August 24th, 2012 at 9:31 am
Hi, has anyone else had trouble with finding the index in the show dropdown box? I’ve created my search index as documented above but it does not display in the “Show” dropdown box when I try to “Add new view” , the only index that shows up there is “Search Index” and then I get the error “An illegal choice has been detected”, however I would like to choose my GalleryIndex, but it doesn’t show up in the dropdown box as documented.
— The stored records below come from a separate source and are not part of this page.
33. monosaccharide-transporting ATPase, EC 3.6.3.17
   H2O [cytosol] + ATP [cytosol] + Thyminose [extracellular space] -> ADP [cytosol] + Phosphate [cytosol] + H+ [cytosol] + Thyminose [cytosol]
   Genes: RGI145_RS20535 and RGI145_RS18925 and RGI145_RS20525 and RGI145_RS18930 and RGI145_RS20520 and RGI145_RS20530

34. Arsenate transporter
   Arsenate [cytosol] -> Arsenate [extracellular space]
   Genes: RGI145_RS19855 and RGI145_RS09665

35. Inorganic phosphate transporter, EC 2.A.20.-.-
   Phosphate [cytosol] + H+ [cytosol] -> Phosphate [extracellular space] + H+ [extracellular space]
   Genes: RGI145_RS11950 or RGI145_RS06135

36. Gly-Try ABC transporters, EC 3.A.1.5.-
   H2O [cytosol] + ATP [cytosol] + Gly-Tyr [extracellular space] -> ADP [cytosol] + Phosphate [cytosol] + H+ [cytosol] + Gly-Tyr [cytosol]
   Genes: (RGI145_RS09290 and RGI145_RS17480 and RGI145_RS08125 and RGI145_RS02575 and RGI145_RS05645 and RGI145_RS11175 and RGI145_RS17220 and RGI145_RS16080 and RGI145_RS01410 and RGI145_RS20920 and RGI145_RS17400 and RGI145_RS19120 and RGI145_RS02010 and RGI145_RS03950) or (RGI145_RS01465 and RGI145_RS17470) or (RGI145_RS08120 and RGI145_RS17215 and RGI145_RS20915 and RGI145_RS02005 and RGI145_RS16075 and RGI145_RS19115 and RGI145_RS01405 and RGI145_RS11180 and RGI145_RS17475 and RGI145_RS09295 and RGI145_RS05640) or (RGI145_RS17390 and RGI145_RS01800 and RGI145_RS12795 and RGI145_RS11875 and RGI145_RS16745 and RGI145_RS14405 and RGI145_RS14740 and RGI145_RS24160 and RGI145_RS17235 and RGI145_RS16285 and RGI145_RS16060 and RGI145_RS03915 and RGI145_RS09315 and RGI145_RS02910 and RGI145_RS18565 and RGI145_RS08085 and RGI145_RS18945 and RGI145_RS08975 and RGI145_RS03905) or (RGI145_RS07405 and RGI145_RS17460 and RGI145_RS01390 and RGI145_RS14960 and RGI145_RS13360 and RGI145_RS10210 and RGI145_RS15135 and RGI145_RS01995 and RGI145_RS15630 and RGI145_RS02555 and RGI145_RS20900 and RGI145_RS19445 and RGI145_RS20375 and RGI145_RS16970)

37. Proton sodium antiport
   H+ [cytosol] + Na+ [extracellular space] <-> H+ [extracellular space] + Na+ [cytosol]
   Genes: (RGI145_RS14735 and RGI145_RS01805) or (RGI145_RS11610 and RGI145_RS19840) or (RGI145_RS11610 and RGI145_RS19840)

38. Tetradecanoate transport via proton symport
   H+ [extracellular space] + Myristic acid [extracellular space] <-> H+ [cytosol] + Myristic acid [cytosol]
   Genes: RGI145_RS00980

39. D-glucarate transport via proton symport, reversible, EC 2.A.3.1.-
   H+ [extracellular space] + D-Glucarate [extracellular space] <-> H+ [cytosol] + D-Glucarate [cytosol]
   Genes: RGI145_RS14210 and RGI145_RS12245 and RGI145_RS16720 and RGI145_RS00395

40. cobalt transport in/out via permease (no H+)
   Co2+ [cytosol] <-> Co2+ [extracellular space]
   Genes: RGI145_RS11710

41. L-methionine S-oxide transport via ABC system
   H2O [cytosol] + ATP [cytosol] + L-Methionine S-oxide [extracellular space] -> ADP [cytosol] + Phosphate [cytosol] + H+ [cytosol] + L-Methionine S-oxide [cytosol]
   Genes: RGI145_RS19080 and RGI145_RS19085 and RGI145_RS19090 and RGI145_RS19075

42. chlorideion transport out via diffusion
   Cl- [cytosol] <-> Cl- [extracellular space]
   Genes: RGI145_RS10125 and RGI145_RS04655

43. Transport of a-ketoglutarate, extracellular, EC 2.A.1.6.-
   2-Oxoglutarate [extracellular space] + H+ [extracellular space] <-> 2-Oxoglutarate [cytosol] + H+ [cytosol]
   Genes: RGI145_RS21915 and RGI145_RS16055

44. oligopeptide-transporting ATPase, EC 3.6.3.23, 3.A.1.5.-
   H2O [cytosol] + ATP [cytosol] + Ala-Leu [extracellular space] -> ADP [cytosol] + Phosphate [cytosol] + H+ [cytosol] + Ala-Leu [cytosol]
   Genes: (RGI145_RS09290 and RGI145_RS17480 and RGI145_RS08125 and RGI145_RS05645 and RGI145_RS11175 and RGI145_RS17220 and RGI145_RS17400 and RGI145_RS16080 and RGI145_RS01410 and RGI145_RS19120 and RGI145_RS20920 and RGI145_RS02575 and RGI145_RS02010 and RGI145_RS03950) or (RGI145_RS01465 and RGI145_RS17470) or (RGI145_RS08120 and RGI145_RS17215 and RGI145_RS20915 and RGI145_RS02005 and RGI145_RS16075 and RGI145_RS19115 and RGI145_RS01405 and RGI145_RS11180 and RGI145_RS17475 and RGI145_RS09295 and RGI145_RS05640) or (RGI145_RS17390 and RGI145_RS01800 and RGI145_RS12795 and RGI145_RS11875 and RGI145_RS16745 and RGI145_RS14405 and RGI145_RS14740 and RGI145_RS24160 and RGI145_RS17235 and RGI145_RS16285 and RGI145_RS16060 and RGI145_RS03915 and RGI145_RS09315 and RGI145_RS02910 and RGI145_RS18565 and RGI145_RS08085 and RGI145_RS18945 and RGI145_RS08975 and RGI145_RS03905) or (RGI145_RS07405 and RGI145_RS17460 and RGI145_RS01390 and RGI145_RS14960 and RGI145_RS13360 and RGI145_RS10210 and RGI145_RS15630 and RGI145_RS15135 and RGI145_RS01995 and RGI145_RS02555 and RGI145_RS20900 and RGI145_RS19445 and RGI145_RS20375 and RGI145_RS16970)
Valine, leucine and isoleucine biosynthesis in Blastomonas sp. CACIA14H2
Subsystem of 1419876.0 (lanl/friendlyNets), a genome-scale metabolic model of Blastomonas sp. CACIA14H2. It holds 12 reactions and 13 genes.
The model file names no subsystems; reactions are grouped by the subsystem or pathway that their identifiers have in BiGG, VMH, KEGG or MetaCyc.

1. acetyl-CoA:3-methyl-2-oxobutanoate C-acetyltransferase (thioester-hydrolysing, carboxymethyl-forming), EC 2.3.3.13, 4.1.3.12
   H2O + Acetyl-CoA + 3-Methyl-2-oxobutanoate -> 2-Isopropylmalate + CoA + H+  (cytosol)
   Genes: ESZ86568.1

2. 2-Isopropylmalate hydro-lyase, EC 4.2.1.33
   2-Isopropylmalate <-> H2O + 2-Isopropylmaleate  (cytosol)
   Genes: ((ESZ88607.1 or ESZ87830.1 or ESZ87824.1) and (ESZ88605.1 or ESZ87831.1 or ESZ87825.1)) or ESZ88605.1 or ESZ87831.1 or ESZ87825.1 or ESZ88607.1 or ESZ87830.1 or ESZ87824.1

3. 3-Isopropylmalate hydro-lyase, EC 4.2.1.33
   3-Isopropylmalate <-> 2-Isopropylmaleate + H2O  (cytosol)
   Genes: ((ESZ88607.1 or ESZ87830.1 or ESZ87824.1) and (ESZ88605.1 or ESZ87831.1 or ESZ87825.1)) or ESZ88605.1 or ESZ87831.1 or ESZ87825.1 or ESZ88607.1 or ESZ87830.1 or ESZ87824.1

4. (R)-2,3-Dihydroxy-3-methylpentanoate:NADP+ oxidoreductase (isomerizing), EC 1.1.1.86
   2,3-Dihydroxy-3-methylvalerate + NADP <-> (R)-3-Hydroxy-3-methyl-2-oxopentanoate + NADPH + H+  (cytosol)
   Genes: ESZ86573.1

5. 3-Isopropylmalate:NAD+ oxidoreductase, EC 1.1.1.85
   NAD + 3-Isopropylmalate <-> 2-isopropyl-3-oxosuccinate + NADH + H+  (cytosol)
   Genes: ESZ85563.1

6. 2-Oxo-4-methyl-3-carboxypentanoate decarboxylation
   H+ + 2-isopropyl-3-oxosuccinate -> CO2 + 4MOP  (cytosol)

7. L-Isoleucine:NAD+ oxidoreductase(deaminating), EC 1.4.1.9
   H2O + NAD + L-Isoleucine <-> NADH + NH3 + H+ + 3MOP  (cytosol)
   Genes: ESZ86557.1

8. (R)-2,3-Dihydroxy-3-methylpentanoate hydro-lyase, EC 4.2.1.9
   2,3-Dihydroxy-3-methylvalerate -> H2O + 3MOP  (cytosol)
   Genes: ESZ85988.1

9. (2R,3S)-3-methylmalate:NAD+ oxidoreductase, EC 1.1.1.85
   NADH + CO2 + 2-Oxobutyrate <-> D-erythro-3-Methylmalate + NAD  (cytosol)
   Genes: ESZ85563.1

10. (R)-2,3-Dihydroxy-3-methylbutanoate:NADP+ oxidoreductase (isomerizing), EC 1.1.1.86
   NADP + 2,3-Dihydroxy-isovalerate <-> 2-Oxo-3-hydroxyisovalerate + NADPH + H+  (cytosol)
   Genes: ESZ86573.1

11. pyruvate:2-oxobutanoate acetaldehydetransferase (decarboxylating), EC 2.2.1.6
   Pyruvate + H+ + 2-Oxobutyrate -> 2-Aceto-2-hydroxybutanoate + CO2  (cytosol)
   Genes: ESZ86574.1 or ESZ86575.1

12. (S)-2-Aceto-2-hydroxybutanoate:NADP+ oxidoreductase (isomerizing), EC 1.1.1.86, 5.4.99.3
   2-Aceto-2-hydroxybutanoate -> (R)-3-Hydroxy-3-methyl-2-oxopentanoate  (cytosol)

Genes: ESZ86568.1, ESZ86573.1, ESZ88607.1, ESZ87830.1, ESZ87824.1, ESZ88605.1, ESZ87831.1, ESZ87825.1, ESZ85563.1, ESZ86557.1, ESZ85988.1, ESZ86574.1, ESZ86575.1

I’m curious because others here say they had this work, it could possibly be one of the contributed modules I have enabled that is preventing it from working.
August 24th, 2012 at 11:09 am
I retested and got it to work by re-installing Drupal from a vanilla flavour and applying all my modules to it.
There is a bug somewhere in the other distro I am using, will contact them, I will follow up when I find out what it is.
August 27th, 2012 at 1:27 pm
while I did get this working following the above tutorial, I did notice an issue with the date field. If the default configuration is chosen for date then there’s an SQL error. To get around this I was able to select “integer” from the drop down box when configuring the date field in the index. However, instead of facetting nicely formatted dates, I get integers. While I can find a way around this, I wonder if it’s my configuration causing the problem or if it’s a wierdity of these facet search modules. I also had problems with a development module for a CCK Field for money does not get detected automatically, I imagine a hook somewhere needs to be adjusted so that I can display money on the view for the index.
November 15th, 2012 at 3:28 pm
Joseph Olstad,
I got the same trouble with finding the index in the show dropdown box,
The solution is to enable 1 more module!!!
Search views, it comes with search api module.
good luck.
December 18th, 2012 at 4:26 pm
Mate, thanks a million for this. I’d been trying to figure it out for days – works a dream.
December 21st, 2012 at 1:22 am
This is exactly what I needed. This is a gem thanks heaps! I have configured my site without using ApacheSolr.